Urgency for Economic Retuning

"It is very important that the protagonists of the economy shift into a higher gear," said Jelasity, the head of Erste Group's Hungarian unit.

"The shadow (of past policies) is large and long, therefore it is important that the economy is retuned as soon as possible."

(Reporting by Gergely Szakacs.

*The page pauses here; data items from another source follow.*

One subsystem of KBase model GCF_000007045.1, a genome-scale metabolic model of Streptococcus pneumoniae R6: 5 reactions and 6 genes.
The model file names no subsystems; reactions are grouped by the subsystem or pathway that their identifiers have in BiGG, VMH, KEGG or MetaCyc.

reaction | equation | compartment | EC | gene rule | PMID
ATP:D-fructose-1-phosphate 6-phosphotransferase | ATP + D-fructose-1-phosphate <=> ADP + H+ + D-fructose-1,6-bisphosphate | cytosol | 2.7.1.56 | spr1074 and spr0779 | -
D-Fructose 1-phosphate D-glyceraldehyde-3-phosphate-lyase | D-fructose-1-phosphate <=> Glycerone-phosphate + D-Glyceraldehyde | cytosol | 4.1.2.13 | spr0530 | -
L-Fuculose-1-phosphate lactaldehyde-lyase | L-Fuculose1-phosphate <=> Glycerone-phosphate + L-Lactaldehyde | cytosol | 4.1.2.17 | spr1972 | -
L-fucose aldose-ketose-isomerase | L-Fucose <=> L-Fuculose | cytosol | 5.3.1.25, 5.3.1.3 | spr1964 | -
ATP:L-fuculose 1-phosphotransferase | ATP + L-Fuculose <=> ADP + H+ + L-Fuculose1-phosphate | cytosol | 2.7.1.51 | spr1973 | -

Subsystem: Fructose and mannose metabolism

Editing by Mark Potter)

Key Takeaways

  • Banks seek a 'level playing field', predictability, and removal of ad hoc special taxes introduced under Orban’s government. (euronews.com)
  • Magyar’s landslide April 12 victory gives him a two‑thirds majority likely to allow repeal of sector‑specific windfall taxes and fast‑track legislative reforms. (euronews.com)
  • Unlocking over €17‑18 billion in frozen EU funds before an August deadline is a priority; Magyar has begun talks in Brussels, promising a pro‑European shift. (euronews.com)

References

Frequently Asked Questions

Why are Hungary's banks calling for a level playing field?
Hungary’s banks want a fairer, more predictable environment after years of unpredictable government policies and special taxes.
How did Viktor Orban's policies affect Hungary's banking sector?
Orban's ad hoc policies, such as special taxes, created uncertainty and a tilted playing field for banks, impacting investment and economic growth.
What are Hungarian banks hoping from Peter Magyar’s new government?
Banks hope for market-friendly, predictable policies and a focus on reviving the economy, especially through securing EU funds.
Which banks are the main players in Hungary?
Major banks in Hungary include OTP, MBH Bank, KBC, UniCredit, Intesa SanPaolo, Erste Bank, and Raiffeisen.
How can changes in government impact Hungary’s economy?
A market-oriented government could restore confidence, unlock EU funding, and stimulate economic growth after years of stagnation.